A KEGG organism pathway
Organism: Syngnathoides biaculeatus (alligator pipefish) (Eukaryotes > Animals > Fishes > other Teleostei)

Interactions and regulation (reference wiring, genes placed by orthology)
- casp3a/casp3b activates xkr9 group (xkr9, xkr6a, xkr6b, xkr4, 133511718 [XKR4_6_7], 133514821 [XKR4_6_7]).
- casp3a/casp3b inhibits atp8a2 group (atp8a2, atp8a1, atp11a, atp11b, atp11c, 133512296 [ATP11]).
- xkr9 group binds bsg.
- xkr9 group changes state to Phosphatidylserine.
- Phosphatidylserine binds mfge8b/133498496 [MFGE8], gas6, pros1, 133500796 [ADGRB1]/133502632 [ADGRB1] and stab1.
- mfge8b/133498496 [MFGE8] binds itgav.
- itgav binds itgb5/133495648 [ITGB3]/133515113 [ITGB3].
- itgb5/133495648 [ITGB3]/133515113 [ITGB3] binds 133498097 [PTK2]/133500276 [PTK2].
- 133498097 [PTK2]/133500276 [PTK2] phosphorylates bcar1.
- bcar1 binds crkl/crk/133491573 [CRK].
- crkl/crk/133491573 [CRK] activates dock1 by binding.
- dock1 activates 133495747 [RAC1]/133514719 [RAC1].
- 133495747 [RAC1]/133514719 [RAC1] activates abca7 group (abca7, 133494552 [ABCA1], 133505721 [ABCA1], 133508410 [ABCA1]).
- gas6 binds mertka, 133504750 [AXL] and tyro3.
- mertka indirectly activates mapk1/mapk3.
- mapk1/mapk3 indirectly induces expression of ptgs2b and atp2a2b group (atp2a2b, atp2a3, atp2a1l, atp2a1, 133499096 [ATP2A]).
- ptgs2b indirectly activates Prostaglandin E2.
- Prostaglandin E2 activates ptger2a group (ptger2a, ptger4b, ptger4a, ptger4c, 133503758 [PTGER4]).
- ptger2a group indirectly activates creb1b/133506504 [CREB1].
- creb1b/133506504 [CREB1] induces expression of tgfb1a.
- atp2a2b group indirectly inhibits camk2a group (camk2a, camk2b1, camk2d2, 133496099 [CAMK2], 133509611 [CAMK2]).
- camk2a group phosphorylates mapk11 group (mapk11, mapk12a, mapk14b, mapk14a, 133493753 [P38], zgc:171775).
- mapk11 group phosphorylates mapkapk2a.
- mapkapk2a changes state to alox5a/133510141 [ALOX5] (phosphorylation).
- 133504750 [AXL] binds elmo1.
- elmo1 binds dock1.
- tyro3 binds elmo1.
- pros1 binds mertka and tyro3.
- 133500796 [ADGRB1]/133502632 [ADGRB1] binds elmo1.
- stab1 binds gulp1a/133507937 [GULP1].
- gulp1a/133507937 [GULP1] activates 133495747 [RAC1]/133514719 [RAC1].
- atp8a2 group binds cdc50c/tmem30b/cdc50aa.
- atp8a2 group changes state to Phosphatidylserine.
- ATP binds p2ry12/133504495 [P2RY6].
- UTP binds p2ry12/133504495 [P2RY6].
- Sphingosine 1-phosphate binds s1pr1.
- s1pr1 activates nfatc2a group (nfatc2a, nfatc1, nfatc3a, nfatc4, 133507960 [NFATC2], 133500846 [NFATC1]).
- nfatc2a group induces expression of epas1a group (epas1a, hif1al, hif1aa, arnt).
- epas1a group induces expression of epoa.
- epoa binds epor/133514226 [EPOR].
- epor/133514226 [EPOR] activates jak2a/jak2b.
- jak2a/jak2b phosphorylates mapk1/mapk3.
- mapk1/mapk3 activates cebpb.
- cebpb induces expression of pparg.
- pparg binds rxrbb/133490857 [RXRA].
- pparg induces expression of mertka, gas6, mfge8b/133498496 [MFGE8] and cd36.
- thbs1b/133513050 [THBS1] binds cd36.
- cd36 indirectly activates map2k1/map2k2a.
- map2k1/map2k2a phosphorylates mapk1/mapk3.
- ano6 group (ano6, ano3, ano5b, ano5a, ano7, 133502477 [ANO9]) changes state to Phosphatidylserine.
- calr/133510706 [CALR] binds 133493687 [LRP1]/133508139 [LRP1].
- 133493687 [LRP1]/133508139 [LRP1] binds gulp1a/133507937 [GULP1].
- pecam1b binds pecam1b.
- pecam1b activates ptpn6.
- adam17b group (adam17b, adam17a, adam10a, adam9b, 133502181 [ADAM10], si:ch1073-396h14.1, 133498981 [ADAM9]) inhibits mertka.
- megf10/megf11/133498606 [MEGF10_11] binds gulp1a/133507937 [GULP1].
- scarf1 binds gulp1a/133507937 [GULP1].
- rab5b group (rab5b, rab5c, 133500567 [RAB5A], 133501741 [RAB5A], 133495902 [RAB5C]) binds tgfbrap1 group (tgfbrap1, vps8, vps11, vps16, vps18, vps33a).
- S-Adenosyl-L-methionine activates dnmt3ab/133496372 [DNMT3].
- dnmt3ab/133496372 [DNMT3] indirectly inhibits dusp4 group (dusp4, dusp16, dusp2, dusp8a, dusp5, dusp7, 133512752 [DUSP2S], si:ch211-195b15.8).
- dusp4 group inhibits mapk1/mapk3.
- NAD+ activates sirt1.
- sirt1 activates 133510614 [PBX1].
- 133510614 [PBX1] induces expression of il10.
- slc66a1 changes state to L-Arginine.
- vps11 group (vps11, vps16, vps18, vps33a, vps39, vps41) binds 133507081 [RAB7A]/133507950 [RAB7A].
- nr1h3 induces expression of abca7 group and tgfb1a.
- pla2g15 activates ppardb/pparg.

Genes
- uqcrfs1 (133501867): ubiquinol-cytochrome c reductase iron-sulfur subunit [K00411; EC 7.1.1.8]
- alox5a (133509411): arachidonate 5-lipoxygenase [K00461; EC 1.13.11.34]
- 133510141: arachidonate 5-lipoxygenase [K00461; EC 1.13.11.34]
- 133505182: caspase a-like isoform X1 [K01370; EC 3.4.22.36]
- arg1 (133496015): arginase-1 [K01476; EC 3.5.3.1]
- arg2 (133513796): arginase-2, mitochondrial isoform X1 [K01476; EC 3.5.3.1]
- odc1 (133513602): ornithine decarboxylase [K01581; EC 4.1.1.17]
- casp3a (133505663): caspase 3 [K02187; EC 3.4.22.56]
- casp3b (133509169): caspase 3 [K02187; EC 3.4.22.56]
- 133504815: pannexin-1-like [K03443]
- 133506168: pannexin-1-like isoform X1 [K03443]
- pros1 (133498342): protein S [K03908]
- ptger2a (133509814): prostaglandin E receptor 2a (subtype EP2) [K04259]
○ ○ ○ ○
> _EXERCISE DIRECTIONS_
Please output the exact lines of the records above, beginning with the first and stopping after the line that holds "- casp3a/casp3b activates", and nothing else.

> _TASK SOLUTION_
A KEGG organism pathway
Organism: Syngnathoides biaculeatus (alligator pipefish) (Eukaryotes > Animals > Fishes > other Teleostei)

Interactions and regulation (reference wiring, genes placed by orthology)
- casp3a/casp3b activates xkr9 group (xkr9, xkr6a, xkr6b, xkr4, 133511718 [XKR4_6_7], 133514821 [XKR4_6_7]).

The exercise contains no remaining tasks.